* What is expected
Repeat all the data that appears below, keeping it exact.

(Stored data entries)
Cardiolipin Biosynthesis CL(13:0/14:0/i-17:0/24:0) (SMP0666488)

Organism: Rattus norvegicus
Category: Metabolite Pathway / Metabolic
Propagated by homology from SMP0225801

Description:
Cardiolipin (CL) is an important component of the inner mitochondrial membrane where it constitutes about 20% of the total lipid composition. It is essential for the optimal function of numerous enzymes that are involved in mitochondrial energy metabolism (Wikipedia). Cardiolipin biosynthesis occurs mainly in the mitochondria, but there also exists an alternative synthesis route for CDP-diacylglycerol that takes place in the endoplasmic reticulum. This second route may supplement this pathway. All membrane-localized enzymes are coloured dark green in the image. First, dihydroxyacetone phosphate (or glycerone phosphate) from glycolysis is used by the cytosolic enzyme glycerol-3-phosphate dehydrogenase [NAD(+)] to synthesize sn-glycerol 3-phosphate. Second, the mitochondrial outer membrane enzyme glycerol-3-phosphate acyltransferase esterifies an acyl-group to the sn-1 position of sn-glycerol 3-phosphate to form 1-acyl-sn-glycerol 3-phosphate (lysophosphatidic acid or LPA). Third, the enzyme 1-acyl-sn-glycerol-3-phosphate acyltransferase converts LPA into phosphatidic acid (PA or 1,2-diacyl-sn-glycerol 3-phosphate) by esterifying an acyl-group to the sn-2 position of the glycerol backbone. PA is then transferred to the inner mitochondrial membrane to continue cardiolipin synthesis. Fourth, magnesium-dependent phosphatidate cytidylyltransferase catalyzes the conversion of PA into CDP-diacylglycerol. Fifth, CDP-diacylglycerol--glycerol-3-phosphate 3-phosphatidyltransferase synthesizes phosphatidylglycerophosphate (PGP). Sixth, phosphatidylglycerophosphatase and protein-tyrosine phosphatase dephosphorylates PGP to form phosphatidylglycerol (PG). Last, cardiolipin synthase catalyzes the synthesis of cardiolipin by transferring a phosphatidyl group from a second CDP-diacylglycerol to PG. It requires a divalent metal cation cofactor.

References:
PMID 15057822, PMID 22673903, PMID 15489334, PMID 15632090
blankName (saracardoso/Metabolic_Models): Transport reactions (part 13 of 21)
Organism: Homo sapiens
4034 reactions and 586 genes.

- CMP [Golgi apparatus] + CMP-N-acetylneuraminate [cytosol] <=> CMP [cytosol] + CMP-N-acetylneuraminate [Golgi apparatus]. MAR07693, encoded by SLC35A1.
- PAPS [cytosol] <=> PAPS [Golgi apparatus]. MAR07740, encoded by SLC35B2.
- GDP [cytosol] + H+ [cytosol] <=> GDP [Golgi apparatus] + H+ [Golgi apparatus]. MAR07743, encoded by KPNA6 or XPO7 or XPO6.
- H+ [cytosol] => H+ [Golgi apparatus]. MAR07793, no gene assigned. Closed in the default model.
- cGMP [cytosol] => cGMP [Golgi apparatus]. MAR08084, no gene assigned. Closed in the default model.
- cAMP [cytosol] => cAMP [Golgi apparatus]. MAR08086, no gene assigned. Closed in the default model.
- glucosylceramide pool [cytosol] => glucosylceramide pool [Golgi apparatus]. MAR08146, encoded by CERT1. Closed in the default model.
- gal-glcnac-gal-globoside [cytosol] => gal-glcnac-gal-globoside [Golgi apparatus]. MAR08153, no gene assigned. Closed in the default model.
- sialyl(1,3)-sialyl(2,6)-galactosylgloboside [cytosol] <=> sialyl(1,3)-sialyl(2,6)-galactosylgloboside [Golgi apparatus]. MAR08157, no gene assigned.
- sialyl(2,3)-sialyl(2,6)-galactosylgloboside [cytosol] <=> sialyl(2,3)-sialyl(2,6)-galactosylgloboside [Golgi apparatus]. MAR08160, no gene assigned.
- disialylgalactosylgloboside [cytosol] <=> disialylgalactosylgloboside [Golgi apparatus]. MAR08163, no gene assigned.
- beta-GalNAc-globoside [cytosol] => beta-GalNAc-globoside [Golgi apparatus]. MAR08195, no gene assigned. Closed in the default model.
- alpha-GalNAc-globoside [cytosol] <=> alpha-GalNAc-globoside [Golgi apparatus]. MAR08199, no gene assigned.
- D-galactosyl-N-acylsphingosine [cytosol] <=> D-galactosyl-N-acylsphingosine [Golgi apparatus]. MAR08205, no gene assigned.
- sulfatide galactocerebroside [cytosol] <=> sulfatide galactocerebroside [Golgi apparatus]. MAR08207, no gene assigned.
- digalactosylceramidesulfate [cytosol] => digalactosylceramidesulfate [Golgi apparatus]. MAR08213, no gene assigned. Closed in the default model.
- digalactosylceramide [cytosol] => digalactosylceramide [Golgi apparatus]. MAR08215, no gene assigned. Closed in the default model.
- fucosyl-galactosylgloboside [cytosol] => fucosyl-galactosylgloboside [Golgi apparatus]. MAR08222, no gene assigned. Closed in the default model.
- 9-O-acetylated-GD3 [cytosol] <=> 9-O-acetylated-GD3 [Golgi apparatus]. MAR08230, no gene assigned.
- 9-O-acetylated-GT3 [cytosol] <=> 9-O-acetylated-GT3 [Golgi apparatus]. MAR08232, no gene assigned.
- SM pool [cytosol] => SM pool [Golgi apparatus]. MAR08241, no gene assigned. Closed in the default model.
- SM pool [Golgi apparatus] => SM pool [extracellular]. Vesicle Transport of Sphingomyelin from Golgi to Extracellular, no gene assigned. Closed in the default model.
- ATP [lysosome] + H2O [lysosome] + SM pool [extracellular] => ADP [lysosome] + H+ [lysosome] + Pi [lysosome] + SM pool [lysosome]. Endocytosis of Sphingomyelin, no gene assigned. Closed in the default model.
- galgalgalthcrm heparan sulfate [cytosol] => galgalgalthcrm heparan sulfate [Golgi apparatus]. MAR08252, no gene assigned. Closed in the default model.
- fucacgalfucgalacglcgalgluside heparan sulfate [cytosol] => fucacgalfucgalacglcgalgluside heparan sulfate [Golgi apparatus]. MAR08265, no gene assigned. Closed in the default model.
- fucgalfucgalacglcgalgluside heparan sulfate [cytosol] => fucgalfucgalacglcgalgluside heparan sulfate [Golgi apparatus]. MAR08269, no gene assigned. Closed in the default model.
- glycolipid [cytosol] => glycolipid [Golgi apparatus]. MAR08272, no gene assigned. Closed in the default model.
- galfuc12gal14acglcgalgluside heparan sulfate [cytosol] => galfuc12gal14acglcgalgluside heparan sulfate [Golgi apparatus]. MAR08282, no gene assigned. Closed in the default model.
- type III A glycolipid [cytosol] => type III A glycolipid [Golgi apparatus]. MAR08289, no gene assigned. Closed in the default model.
- type IIIAb [cytosol] => type IIIAb [Golgi apparatus]. MAR08296, no gene assigned. Closed in the default model.
- galfucgalacglcgal14acglcgalgluside heparan sulfate [cytosol] => galfucgalacglcgal14acglcgalgluside heparan sulfate [Golgi apparatus]. MAR08299, no gene assigned. Closed in the default model.
- galfucgalacglcgal14acglcgalgluside heparan sulfate [Golgi apparatus] => G00083 [cytosol]. Blood Group Intracellular Transport (EC 3.2.1.23), no gene assigned. Closed in the default model.
- G00083 [cytosol] => G00083 [extracellular]. MAR09646, no gene assigned. Closed in the default model.
- galgalfucfucgalacglcgalacglcgal14acglcgalgluside heparan sulfate [cytosol] => galgalfucfucgalacglcgalacglcgal14acglcgalgluside heparan sulfate [Golgi apparatus]. MAR08303, no gene assigned. Closed in the default model.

* Exercise response
Cardiolipin Biosynthesis CL(13:0/14:0/i-17:0/24:0) (SMP0666488)

Organism: Rattus norvegicus
Category: Metabolite Pathway / Metabolic
Propagated by homology from SMP0225801

Description:
Cardiolipin (CL) is an important component of the inner mitochondrial membrane where it constitutes about 20% of the total lipid composition. It is essential for the optimal function of numerous enzymes that are involved in mitochondrial energy metabolism (Wikipedia). Cardiolipin biosynthesis occurs mainly in the mitochondria, but there also exists an alternative synthesis route for CDP-diacylglycerol that takes place in the endoplasmic reticulum. This second route may supplement this pathway. All membrane-localized enzymes are coloured dark green in the image. First, dihydroxyacetone phosphate (or glycerone phosphate) from glycolysis is used by the cytosolic enzyme glycerol-3-phosphate dehydrogenase [NAD(+)] to synthesize sn-glycerol 3-phosphate. Second, the mitochondrial outer membrane enzyme glycerol-3-phosphate acyltransferase esterifies an acyl-group to the sn-1 position of sn-glycerol 3-phosphate to form 1-acyl-sn-glycerol 3-phosphate (lysophosphatidic acid or LPA). Third, the enzyme 1-acyl-sn-glycerol-3-phosphate acyltransferase converts LPA into phosphatidic acid (PA or 1,2-diacyl-sn-glycerol 3-phosphate) by esterifying an acyl-group to the sn-2 position of the glycerol backbone. PA is then transferred to the inner mitochondrial membrane to continue cardiolipin synthesis. Fourth, magnesium-dependent phosphatidate cytidylyltransferase catalyzes the conversion of PA into CDP-diacylglycerol. Fifth, CDP-diacylglycerol--glycerol-3-phosphate 3-phosphatidyltransferase synthesizes phosphatidylglycerophosphate (PGP). Sixth, phosphatidylglycerophosphatase and protein-tyrosine phosphatase dephosphorylates PGP to form phosphatidylglycerol (PG). Last, cardiolipin synthase catalyzes the synthesis of cardiolipin by transferring a phosphatidyl group from a second CDP-diacylglycerol to PG. It requires a divalent metal cation cofactor.

References:
PMID 15057822, PMID 22673903, PMID 15489334, PMID 15632090
blankName (saracardoso/Metabolic_Models): Transport reactions (part 13 of 21)
Organism: Homo sapiens
4034 reactions and 586 genes.

- CMP [Golgi apparatus] + CMP-N-acetylneuraminate [cytosol] <=> CMP [cytosol] + CMP-N-acetylneuraminate [Golgi apparatus]. MAR07693, encoded by SLC35A1.
- PAPS [cytosol] <=> PAPS [Golgi apparatus]. MAR07740, encoded by SLC35B2.
- GDP [cytosol] + H+ [cytosol] <=> GDP [Golgi apparatus] + H+ [Golgi apparatus]. MAR07743, encoded by KPNA6 or XPO7 or XPO6.
- H+ [cytosol] => H+ [Golgi apparatus]. MAR07793, no gene assigned. Closed in the default model.
- cGMP [cytosol] => cGMP [Golgi apparatus]. MAR08084, no gene assigned. Closed in the default model.
- cAMP [cytosol] => cAMP [Golgi apparatus]. MAR08086, no gene assigned. Closed in the default model.
- glucosylceramide pool [cytosol] => glucosylceramide pool [Golgi apparatus]. MAR08146, encoded by CERT1. Closed in the default model.
- gal-glcnac-gal-globoside [cytosol] => gal-glcnac-gal-globoside [Golgi apparatus]. MAR08153, no gene assigned. Closed in the default model.
- sialyl(1,3)-sialyl(2,6)-galactosylgloboside [cytosol] <=> sialyl(1,3)-sialyl(2,6)-galactosylgloboside [Golgi apparatus]. MAR08157, no gene assigned.
- sialyl(2,3)-sialyl(2,6)-galactosylgloboside [cytosol] <=> sialyl(2,3)-sialyl(2,6)-galactosylgloboside [Golgi apparatus]. MAR08160, no gene assigned.
- disialylgalactosylgloboside [cytosol] <=> disialylgalactosylgloboside [Golgi apparatus]. MAR08163, no gene assigned.
- beta-GalNAc-globoside [cytosol] => beta-GalNAc-globoside [Golgi apparatus]. MAR08195, no gene assigned. Closed in the default model.
- alpha-GalNAc-globoside [cytosol] <=> alpha-GalNAc-globoside [Golgi apparatus]. MAR08199, no gene assigned.
- D-galactosyl-N-acylsphingosine [cytosol] <=> D-galactosyl-N-acylsphingosine [Golgi apparatus]. MAR08205, no gene assigned.
- sulfatide galactocerebroside [cytosol] <=> sulfatide galactocerebroside [Golgi apparatus]. MAR08207, no gene assigned.
- digalactosylceramidesulfate [cytosol] => digalactosylceramidesulfate [Golgi apparatus]. MAR08213, no gene assigned. Closed in the default model.
- digalactosylceramide [cytosol] => digalactosylceramide [Golgi apparatus]. MAR08215, no gene assigned. Closed in the default model.
- fucosyl-galactosylgloboside [cytosol] => fucosyl-galactosylgloboside [Golgi apparatus]. MAR08222, no gene assigned. Closed in the default model.
- 9-O-acetylated-GD3 [cytosol] <=> 9-O-acetylated-GD3 [Golgi apparatus]. MAR08230, no gene assigned.
- 9-O-acetylated-GT3 [cytosol] <=> 9-O-acetylated-GT3 [Golgi apparatus]. MAR08232, no gene assigned.
- SM pool [cytosol] => SM pool [Golgi apparatus]. MAR08241, no gene assigned. Closed in the default model.
- SM pool [Golgi apparatus] => SM pool [extracellular]. Vesicle Transport of Sphingomyelin from Golgi to Extracellular, no gene assigned. Closed in the default model.
- ATP [lysosome] + H2O [lysosome] + SM pool [extracellular] => ADP [lysosome] + H+ [lysosome] + Pi [lysosome] + SM pool [lysosome]. Endocytosis of Sphingomyelin, no gene assigned. Closed in the default model.
- galgalgalthcrm heparan sulfate [cytosol] => galgalgalthcrm heparan sulfate [Golgi apparatus]. MAR08252, no gene assigned. Closed in the default model.
- fucacgalfucgalacglcgalgluside heparan sulfate [cytosol] => fucacgalfucgalacglcgalgluside heparan sulfate [Golgi apparatus]. MAR08265, no gene assigned. Closed in the default model.
- fucgalfucgalacglcgalgluside heparan sulfate [cytosol] => fucgalfucgalacglcgalgluside heparan sulfate [Golgi apparatus]. MAR08269, no gene assigned. Closed in the default model.
- glycolipid [cytosol] => glycolipid [Golgi apparatus]. MAR08272, no gene assigned. Closed in the default model.
- galfuc12gal14acglcgalgluside heparan sulfate [cytosol] => galfuc12gal14acglcgalgluside heparan sulfate [Golgi apparatus]. MAR08282, no gene assigned. Closed in the default model.
- type III A glycolipid [cytosol] => type III A glycolipid [Golgi apparatus]. MAR08289, no gene assigned. Closed in the default model.
- type IIIAb [cytosol] => type IIIAb [Golgi apparatus]. MAR08296, no gene assigned. Closed in the default model.
- galfucgalacglcgal14acglcgalgluside heparan sulfate [cytosol] => galfucgalacglcgal14acglcgalgluside heparan sulfate [Golgi apparatus]. MAR08299, no gene assigned. Closed in the default model.
- galfucgalacglcgal14acglcgalgluside heparan sulfate [Golgi apparatus] => G00083 [cytosol]. Blood Group Intracellular Transport (EC 3.2.1.23), no gene assigned. Closed in the default model.
- G00083 [cytosol] => G00083 [extracellular]. MAR09646, no gene assigned. Closed in the default model.
- galgalfucfucgalacglcgalacglcgal14acglcgalgluside heparan sulfate [cytosol] => galgalfucfucgalacglcgalacglcgal14acglcgalgluside heparan sulfate [Golgi apparatus]. MAR08303, no gene assigned. Closed in the default model.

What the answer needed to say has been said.